I'm still open to suggestions and feedback, so I hope if any of this intrigues folks, they take a look and comment.
-- Rich
Reply to
Rock

Your interest is in comparing whole/term life insurance. I noticed a while back that Americans like the conclusion in the first sentence, then the explanation. Unless it's a murder mystery, in which case the only acceptable first-sentence conclusion is "I don't have a butler." The English apparently like the discussion, followed by the conclusion at the end.
I got to page two, but the equations you excerpted from your insurance course are not readable without term definitions. I might go back and try again, but what it looks like to me is that I'll have to read many pages of detail before arriving at a conclusion. Not that it isn't entertaining.
Reply to
dapperdobbs

I'm sorry if you got that impression, dapper, but that is not my main interest at all. The whole-life/BTID comparison is an afterthought. I added it once I realized that every other life insurance site on the web has commentary relating to BTID and permanent life.

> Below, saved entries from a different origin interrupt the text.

Gene set: negative regulation of protein kinase activity (GO:0006469)
Species: Danio rerio
Database: FishEnrichr library GO Biological Process GeneRIF
Set type: genes linked to the term through PubMed papers that mention both

Genes (21):
ccr7, ctnnb1, dkk3a, foxh1, gsk3ba, igf1ra, igf1rb, kdrl, lingo1b, mapk14a, nf1a, nf1b, prkar1aa, prrc1, ptena, ptk7b, smad4a, stat6, tbk1, wwtr1, yap1
Organism: Homo sapiens
Source: Harmonizome dataset HuGE Navigator Gene-Phenotype Associations
Set type: phenotype
Association: gene-phenotype associations by automated GWAS curation
Measurement: genetic association by text-mining

Genes (8):
BRCA1, BRCA2, COMT, DRD2, DRD3, DRD4, GHRL, SLC6A3

Set: Body Image
SHCBP1, MUC21, WASHC4, CTDSPL2, PARP1, GBP1, MEF2D, SPECC1L, CLN8, MRE11, DHTKD1, COPE, XRN2, ARL6IP4, PRELID3B, RLF, INO80, LPAR6, ETS1, ANK3, GSTO1, ALDH18A1, VPS53, NEDD1, SLC7A5P2,
CLMN, DBP, VCPIP1, SIRT1, TMEM209, TRAPPC9, TBC1D22B, CENPC, STK10, ZCWPW1, PRKD3, PRP4K, AMMECR1, DCAF1, MFAP1, DNAJC6, IVNS1ABP, PAPOLA, MOV10, TNFSF12, EHHADH, MED13L, PPP1R37, CPNE5, MELK,
TXNDC9, SRSF5, JPH1, AZI2, IRS2, FH, ADAMTS6, ANAPC2, ZNF281, MCM4, PHF19, MED1, RANGAP1, STAT6, GADD45GIP1, SLC12A2, CHUK, SALL2, ABCC1, SOS1, XAF1, UTP6, VPS8, NIPAL3, CDYL,
SSBP1, SH3RF3, CDC25C, MAP3K11, PLCB3, RPL6, TPD52L1, PTPN9, MACIR, MPP1, SLC30A1, GLYR1, ESRRA, THAP8, CDC20, FLVCR1, R3HDM1, CREB3L4, MIEF1, CUL2, XRCC4, ZZZ3, ENY2, ALDH16A1, STK26,
HDGF, CLPB, AUP1, ZNF367, RPL26, ANXA6, NOA1, GALR3, TOMM20, RCN1, MED14, RBM8A, DOCK6, NDUFB9, HM13, HSPD1, RAI14, CIRSR, FYRD1, CDC27, DDX52, CANX, ZBTB45, SETD2, OSBPL1A,
UBE2M, ABCB1, TTYH3, MICU2, TANK, CTCF, KANSL3, TRIM47, NR2C2, ALPK1, ATP5PD, NUP37, LRFN4, HSP90B1, REEP3, ST7L, JAGN1, PDCD11, N4BP1, PPP1R18, NOLC1, PDCL, ZRANB2, DPP10, KIAA0319L,
DENND5B, TSC22D3, DOCK11, CYBRD1, RYR2, SPAG1, VPS26A, GATAD1, WDR26, NR4A1, SLC25A16, SNU13, SFMBT1, LAS1L, KTI12, NUDT16, TP53BP1, CNNM3, ABLIM1, RCC2, IL1RAP, SAE1, OLFML2B, EIF3E, LCK,
RPP25, ARAP3, EBNA1BP2, COLGALT1, YRDC, RPAP2, COA8, CCNB1, COQ9, PDPR, THOC2, NRGN, LEO1, RAB32, OTUD7B, ARHGAP5, YEATS2, RPL28, RABEPK, RRAGC, FERMT2, CCDC90B, SPPL3, LIMD1, HNRNPH1,
MAMLD1, SFT2D2, SUMO2, WLS, FAM120A, QSOX2, FBLIM1, POLA2, RGPD6, SRSF3, TMEM9B, PACC1, GPR160, SLC35B3, RUNX1T1, RPL41, PARN, ZC3H15, HDAC8, RSPO1, NFKB2, APBB1, CPT2, ZFAND6, SMARCD3,
PLA2G4A, KIF3B, ZNF440, TMEM135, PLAA, PIR, MRGPRF, HAX1, UBE3B, BARX1, UBXN1, ARMC7, ARHGEF7, DLGAP5, TMEM63B, TXNRD2, MYL6, RHNO1, PLEKHA3, CELSR1, AGTPBP1, ASCC1, SCAF11, TMEM94, SAP130,
ERMP1, ZNF660, ATG101, TMX2, AVEN, CDC73, ARID4B, CA9, ELFN2, TNFRSF14, DHRS4, PSMD1, HRAS, PURB, AQP1, PDLIM5, KIF1B, RNF169, STAG2, PALM, NTHL1, CALM2, GPBP1L1, TBCD, CPD,
PODXL, ROBO1, H3-4, KPNA5, TFDP2, MIPEP, RIPK3, DCTD, ZNF493, SH2D3A, ZNF358, INTS6, CRTC3, CCNO, GTF2B, ARL17B, ARMC10, ZNF585B, CASQ2, CCDC50, EIF2AK2, TCERG1, VRK1, PMAIP1, IGF2BP3,
ABCB9, KCNJ14, CFTR, NFXL1, NPAT, KREMEN2, GMIP, BZW2, AVIL, MCM9, CHAMP1, DDR2, DAP, AFF1, TSLIG2, MYH9, KPNA6, HLTF, CHD8, CLASP1, GABPB2, DNAJC13, SMC1A, EXOSC9, USP11,
MEPCE, RSF1, DYRK3, NKAP, PLD2, PPP6R2, HJURP, RBM23, SNAPC4, CLCN2, JADE3, PTAFR, HARS2, WDTC1, RANBP9, STK24, MED23, PPIP5K1, PNPLA4, TRRAP, TBC1D22A, GTF2E1, ETAA1, USP43, POLA1,
EIF3F, IFT172, DCLRE1C, RNF168, MGLL, GCC1, MYCBP2, IRAK4, DUSP4, MXRA7, ATP2A2, EPHX1, ARFGAP2, DRC3, TRIP12, TOX4, IRF2BPL, BUD23, FAM110B, PRKAA1, PRR11, CDK12, CSNK1G3, TJP1, MYO9A,
TMEM127, ALKBH5, POLR1A, TCOF1, PARVB, PRRX2, SH3D19, TP53BP2, PRSS23, ETV3, PARD6A, CDH10, STK17A, ZNF473, ARAP1, NECAP2, PRRG1, TAF6, SP1, NUP98, FASTKD5, OSBPL5, MAP2K1, TCF7L2, ZNF276,
BRF1, ATL2, NABP1, IPCEF1, CAMK1D, ALYREF, ILF3, CD59, BTBD6, AAAS, MEIS1, SRRM2, SRF, KALRN, MED30, WDR75, KIFAP3, TRIM28, MATK, MZT2B, DDX20, PUS10, PRPF38B, RPS8, HERC2,
SYNM, COL1A2, BUB1B, SNTA1, IFIT3, STK33, NBEAL2, ESYT2, NOSIP, GIT1, LCOR, GTF2IRD1, ERMAP, PITX2, JUND, STARD13, PRPF40A, BET1, NOL9, ZNF174, BEX2, SORT1, ANKRD11, RGPD8, UNC119B,
RPL4, WNK1, PNPLA2, SF1, RNF7, TRPM7, TJP3, CENPM, ARNT, SOX5, ATAD1, LIMS2, CNOT3, STAMBPL1, ASPHD1, PARVA, CCDC9, BMS1, PLEKHH2, RUFY2, C1orf35, NDC80, CD33, LRRFIP1, ZNF627,
ZNF830, COPS3, GIGYF2, TRPV5, ARHGEF40, TGFBR2, PATZ1, L3MBTL2, AASDHPPT, PRKG1, CCDC88A, CYLD, HMGN5, TECPR1, RHOD, ATP6V1H, SNORA25, MIS18BP1, FZR1, NUDT22, RBM10, IFNAR2, KIDINS220, PATJ, RASSF8,
PAFAH1B3, PPFIBP1, ASAP1, EEF2, DNAJC1, TMEM18, ENOSF1, RBM48, ACAA2, PDCD5, RBM3, ENAH, HLA-DRB1, H2BC12, POLD1, ZNF30, SMU1, LUC7L3, UBN2, TPPP, LASP1, ZNF606, INTS7, SRFBP1, NAF1,
GCFC2, TMEM175, CUX2, WDHD1, IRAK1, RRP1B, IBTK, CLUH, CHD9, RANBP2, UBAP2L, FOXA1, TMPRSS11B, KCNN4, PHF8, MPV17L, RPUSD2, NRBF2, TPGS2, DMBX1, ANAPC4, ZSCAN22, SPICE1, HNRNPK, HMOX1,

It occurred to me that in this multi-year project of mine, I need not speculate, nor repeat what someone else had said or written. Let's see an actual head-to-head comparison for a change. :)
Heh, glad you appreciated my attempt at wry humor.
Ack! I don't think you realized this was another attempt at wry humor. The except is intentionally over-the-top complex piece of an actuarial course syllabus. (Not a course I took; I just found it on the web. And I just added that section two days ago.) Do you think I should delete it?